で、今日はテレビドラマですっかり有名になり、炎上してしまった神楽坂です。
以来、しっとりした街中にカメラ小僧と写生娘と地図老年が繁殖。
そんな中でも我関せずと無駄な取材にも応じず、マイペースを保っていた
神楽坂の象徴のような居酒屋が[伊勢藤]です。
酒は白鷹のみ、酔客お断り、大声・献酒禁止、1グループ4人以内、等々
創業以来のルールを厳守してきた、大人が静かに飲む店。
現当主は3代目ですが、これがまた先代に輪をかけて頑固でして。
時々場違いな客が痛い目にあうのを酒の肴にしているいやみな客が私です。
先代時代分も含めた、典型的なやりとりを列挙してみました。
客「見事な建物ですな。

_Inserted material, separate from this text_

Boundary reactions, extracellular space, both ways: BILR M16; BILR M7; Bosentan; Bosentan Glucuronide; Biotin; Butyrate; butanesulfonate; benzoate; Benzoic Acid Glucuronide; Benzamide; calcium(2+); S-carboxy ibuprofen; S-carboxy ibuprofen glucuronide; Cob(I)alamin; Cob(II)alamin; Carbamazepine; Carbamazepine Glucuronide; Cadmium; CD6168; CD6168 Glucuronide; L-cysteinylglycine; Chloramphenicol; Chloramphenicol 3-Glucuronide; Choline; Cholate; Citrate; Chloride; Celecoxib; Carboxycelecoxib; Carboxycelecoxib Glucuronide; Celecoxib Glucuronide; Clopidogrel Carboxylic Acid; Clopidogrel Acyl-Beta-D-Glucuronide; Carbon dioxide; Co2+; L-Carnitine; cerivastatin-M1; cerivastatin-M23; cytosine; crotonobetaine; Cu2+; cerivastatin-M1-glucuronide; cerivastatin-M23-glucuronide; Cyanate; Cytidine; Clonazepam; Deaminated Amiodarone (M5); Deaminated Amiodarone Glucuronide (M14); 2-deoxyadenosine; Diclofenac; Diclofenac Acyl Glucuronide; deoxycholic acid; Deoxycytidine; Di-N-Desethylamiodarone (DDEA); Di-N-Desethylamiodarone Glucuronide Conjugate (DDEA_Glc); Desmethylastemizole; Desmethylastemozole Glucuronide; Gemcitabine; 2,2-Difluorodeoxyuridine; glycochenodeoxycholate; Deoxyguanosine; 5,6-Dihydro-5-fluorouracil; 2,3-dihydroxicinnamic acid; 3-(2,3-Dihydroxyphenyl)propanoate; Digoxin; Digoxin 16-Glucuronide; Deoxyinosine; Deleobuvir; Deleobuvir Glucuronide; Dimethylamine; Dimethyl sulfide; Dimethyl sulfoxide; 5-O-Desmethyl Donepezil; 6-O-Desmethyldonepezil; Donepezil Metabolite M11; Donepezil Metabolite M12; Donepezil Metabolite M13; Donepezil Metabolite M14; Donepezil Metabolite M9; Etravarine Dihydroxylated (M4, M5, M6); Etravarine Dihydroxylated Glucuronide; Dihydroxyvoriconazole; Dihydroxyvoriconazole Glucuronide; Dopamine; 2-deoxy-D-ribose; Deoxyuridine; Dextrorphan; Dextrorphan O-Glucuronide; Efavirenz; Efavirenz Glucuronide; Eltrombopag; Eltrombopag Glucuronide (M2); Eltrombopag M3 (Glucuronide Conjugate); Eltrombopag M4 (Glucuronide Conjugate); Estradiol c; 17beta-estradiol 3-glucosiduronic acid; Estriol c; 16-Glucuronide-estriol; Estrone cytosol; estrone 3-glucosiduronic acid; Ethanolamine; ethanesulfonate; Ethanol; Ezetimibe; Ezetimibe Glucuronide; formaldehyde; 5-Fluorocytosine; Fe2+; Fe3+; Ferrichrome; Folate; Formate; D-Fructose; D-Fructuronate; L-Fucose 1-phosphate; Fumarate; fluvastatin; fluvstatin-glucuronide; des-isopropyl-dihydro-fluvastatin-tetranor; des-isopropyl-dihydro-fluvastatin-tetranor-glucuronide; D-Glucose 6-phosphate; D-Galactose; D-Galactarate; D-Galactonate; galactitol; D-Galacturonate; D-Glucosamine; gamma-butyrobetaine; glycocholate; glucuronide-conjugate of 3-methoxy-acetaminophen; D-glucose; D-gluconate; D-glucarate(2-); D-glucuronate; L-glutamine; Galantamine; Galantamine Glucuronide; L-glutamate; Glycine; Glycyl-L-asparagine; Glycyl-L-aspartate; glycine betaine; Glycerol; Glycerol 3-phosphate; glycolate; Gly-Cys; Glycyl-L-glutamine; Glycyl-L-glutamate; Glycylleucine; Glycyl-L-methionine.

Boundary reactions, extracellular space, both ways: Glycylphenylalanine; Glycylproline; Glycyl-L-tyrosine; Gemfibrozil; Gemfibrozil 1-O-Beta-Glucuronide; Gemfibrozil M1 (4-Ring Hydroxylated Metabolite); Gemfibrozil M2 (Benzyl Alcohol Metabolite); Gemfibrozil M3 (Benzoic Acid Metabolite); M3 Glucuronide; M2 Glucuronide; M1 Glucuronide; Guanosine; glucuronide-thiomethyl-acetaminophen conjugate; proton; Hydrogen; Water; Hexadecanoate (n-C16:0); hexanesulfonate; Hg2+; L-histidine; Hesperetin; Hesperetin 3,7-Diglucuronide; Hesperetin 3-O-Glucuronide (Aglycone Of Hesperidin); Hesperetin 3-O-Sulfate; Hesperetin 3-O-Glucuronide 7-Sulfate; Hesperetin 7-O-Glucuronide (Aglycone Of Hesperidin); Hesperetin 7-O-Sulfate; Hesperetin 7-O-Glucuronide 3-Sulfate; Hypoxanthine; ibuprofen-S; ibuprofen acyl glucuronide; L-Idonate; L-isoleucine; Indomethacin; Indomethacin Glucuronide; indole-3-acetate; Indole; Inosine; Indinavir; Indanyl Glucuronide M1; Isethionic acid; Isoniazid; Isosorbide 5-Mononitrate; Isosorbide 5-Mononitrate 2-Beta-D-Glucuronide; potassium; Ketoprofen (2-(3-Benzoylphenyl)Propionic Acid); Ketoprofen Glucuronide; D-lactate; L-lactate; Lactulose; Lactose; L-leucine; Losartan-E3174/ losartan-M6; Losartan; Losartan-N1-glucuronide; Losartan-M4 (glucuronide derivative); Losartan-N2-glucuronide / Losartan-M7; L-lysine; L-malate; Maltose; Maltohexaose; maltotriose; D-Mannose; D-Mannose 6-phosphate; mannotriose (beta-1,4); Midazolam; Midazolam Glucuronide; Midazolam-Glucuronide; Melibiose; methanol; D-Methionine; L-methionine; L-methionyl-L-alanine; L-methionine-R-sulfoxide; L-Methionine Sulfoxide; magnesium; Misonidazole; Misonidazole Glucuronide; Mn2+; D-Mannitol; 3-(n-Morpholino)Propanesulfonic Acid; Menaquinone 7; Menaquinone 8; Morphine; Morphine 3-Glucuronide; Morphine 6-Glucuronide; methanesulfonate; Metronidazole; Metronidazole Beta-D-Glucuronide; Sodium; Nicotinate; Nicotinamide; Nitrosochloramphenicol; Ammonium; NMN; Nitrite; Nitrate; Nisoldipine (M5); Nisoldipine (M5) Glucuronide; Norverapamil; Norverapamil Glucuronide; Nitrazepam, Benzalin, Neozepam; O2; octadecanoate (n-C18:0); O-Desmethylepigalantamine; O-Desmethylepigalantamine Glucuronide; O-Desmethylgalantamine; O-Desmethylgalantamine Glucuronide; Etravarine Monohydroxylated (M1, M2, M3); Etravarine Monohydroxylated Glucuronide (M7); P-Hydroxyphenobarbital; Phenobarbital O-Glucuronide; Ornithine; oxalate(2-); phenylacetate; Lead; p-Cresol; L-phenylalanine; Protoheme; p-hydroxyphenylpropionic acid; 3-(3-Hydroxyphenyl)Propionate Glucuronide; Phenacetin Glucuronide; hydrogenphosphate; Pimelate; (R)-Pantothenate; Propionate; Diphosphate; Phenylpropanoate; L-proline; Probenecid; Probenecid Acyl Beta-D-Glucuronide; Prontosil; Prontosil Glucuronide; Propranolol; Propranolol Glucuronide; Paroxetine Mi; Paroxetine Mii; Paroxetine Mii Glucuronide; Paroxetine Mi Glucuronide; Putrescine; pitavastatin; pitavastatin-glucuronide; pravastatin; pravastatin glucuronide; Pyridoxamine; Pyridoxal; Pyridoxine; R406; Lactam N-Glucuronide Of R406; R529.

Boundary reactions, extracellular space, both ways: Glucuronide R529; R788 (Fostamatinib); Regorafenib; regorafenib-N-ß-glucuronide; Repaglinide; Repaglinide Acyl-Beta-D-Glucuronide; D-ribose; Riboflavin; L-Rhamnose; SKF 104557 (N-Despropyl Ropinirole); SKF 104557 Carbamyl Glucuronide; SKF 96990; SKF 96990 Glucuronide; Hydroxy Ropinirole; SKF 89124 Glucuronide; rosuvastatin; rosuvastatin-glucuronide; Salicin; Sb-611855 (Intermediate Of M3); Sb_Y (Intermediate Of M4); D-glucitol; SCH 488128; SCH 57871; SCH 57871 Glucuronide; selenate; selenite; D-serine; L-serine; Nw 1689 (N-Dealkylated Safinamide); Nw 1689 Acyl Glucuronide; Sulfathiazole; Sulfathiazole Glucuronide; Siroheme; simvastatin-acyl-glucuronide; 2-Sulfamoylacetylphenol; 2-Sulfamoylacetylphenol Glucuronide; simvastatin dihydroxy acid form; SN-38; SN38 glucuronide; sulfate; Spermidine; Sulfinpyrazone; Sulfinpyrazone Glucuronide; Sulfinpyrazone Sulfone; Sulfinpyrazone Sulfone Glucuronide; Sitagliptin; Sitagliptin M3 (Ether Glucuronide Conjugate Of A Hydroxylated Derivative); Sitagliptin M4 (N-Carbomyl Glucuronide Conjugate); Succinate; Sucrose; sulfoacetate; D-Tagaturonate; N-(2-Methyl-3-Chlorophenyl)-Anthranilic Acid; Taurine; taurocholate; taurochenodeoxycholate; Taurodeoxycholic acid; Troglitazone; Troglitazone Glucuronide; 5,6,7,8-Tetrahydrofolate; Thiamin; L-threonine; thiomethyl-sulphoxide-conjugate-acetaminophen; Thymidine; Tolfenamic Acid; Tolfenamic Acid 1A; Tolfenamic Acid 1B; Tolfenamic Acid 1X; Tolfenamic Acid 2; Tolfenamic Acid 2A; Tolfenamic Acid 3; Tolfenamic Acid 4; N-(2-Hydroxymethyl-3-Chlorophenyl)-Anthranilic Acid; N-(2-Hydroxymethyl-3-Chloro-4-Hydroxyphenyl)-Anthranilic Acid; N-(2-Formyl-3-Chlorophenyl) Anthranilic Acid; N-(2-Methyl-3- Chloro-4-Hydroxyphenyl)-Anthranilic Acid; Tolfenamic Acid M4A; N-(2-Methyl-3-Chloro-5-Hydroxyphenyl)-Anthranilic Acid; Tolfenamic Acid M5A; Tolfenamic Acid M5B; N-(2-Carboxy-3-Chlorophenyl)-Anthranilic Acid; N-(2-Methyl-3-Chloro-4-Metoxyphenyl)-Anthranilic Acid; Telmisartan; Telmisartan Glucuronide; trimethylamine; thiomethyl-conjugate-acetaminophen; Trimethylamine N-oxide; Tolcapone; Tolcapone N-Acetyl Amino Metabolite; Tolcapone N-Acetyl Amino Glucuronide; Tolcapone Amine Derivative; Tolcapone Amine Glucuronide; Tolcapone 3-Beta-D-Glucuronide; Tempol 1-O-Glucuronide And 4-O-Glucoside; Tempol 4-O-Glucoside; Tempol 4-O-Glucuronide; Tempol Hydroxylamine; Trehalose; L-tryptophan; thiomethyl-sulphoxide-acetaminophen-glucuronide; thiosulfate(2-); tetradecanoate (n-C14:0); L-tyrosine; uracil; Uridine; L-valine; Xanthine; aldehydo-D-xylose; Zinc.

明治ですか?」
主「いえ昭和の創業で、この建物は戦後です」
客「このおいしいお酒は吟醸で?」
主「灘の普通酒で、そこの樽は飾りです」
客「この塩辛はお手製で?」
主「いいえ瓶詰めです」
客「この酒器は時代ものですか?」
主「出ているのは、注文で誂えたものです」
客「今日は30年ぶりでね、先代にはよく叱られたもんだ」
主「今でも相変わらず叱らせていただいてますよ」
客「ビールをいただけますか?」
主「うちは日本酒だけでして、近所によいお店がありますからご案内しましょう、さあさあ」
どうです、萎えるでしょう(笑)
ホイチョイの馬場さんによれば「恐怖を共有でき、男女の仲を親密にするお店」
とのこと。試してみる勇気のある方はどうぞ。
もっとも、客が丁寧すぎてバッタのように恐縮するのも、見ていてつらいですよ。
ここ数年、老舗が次々に店をたたんでしまった神楽坂。
この店を食前酒がわりにし、二軒目以降本格的に飲み食いする所が減ってしまいました。
いまやこの街は私のローテーションの中で、足が遠のきつつあります。
そういえば佐々木宏さん、最近顔出してらっしゃいますか?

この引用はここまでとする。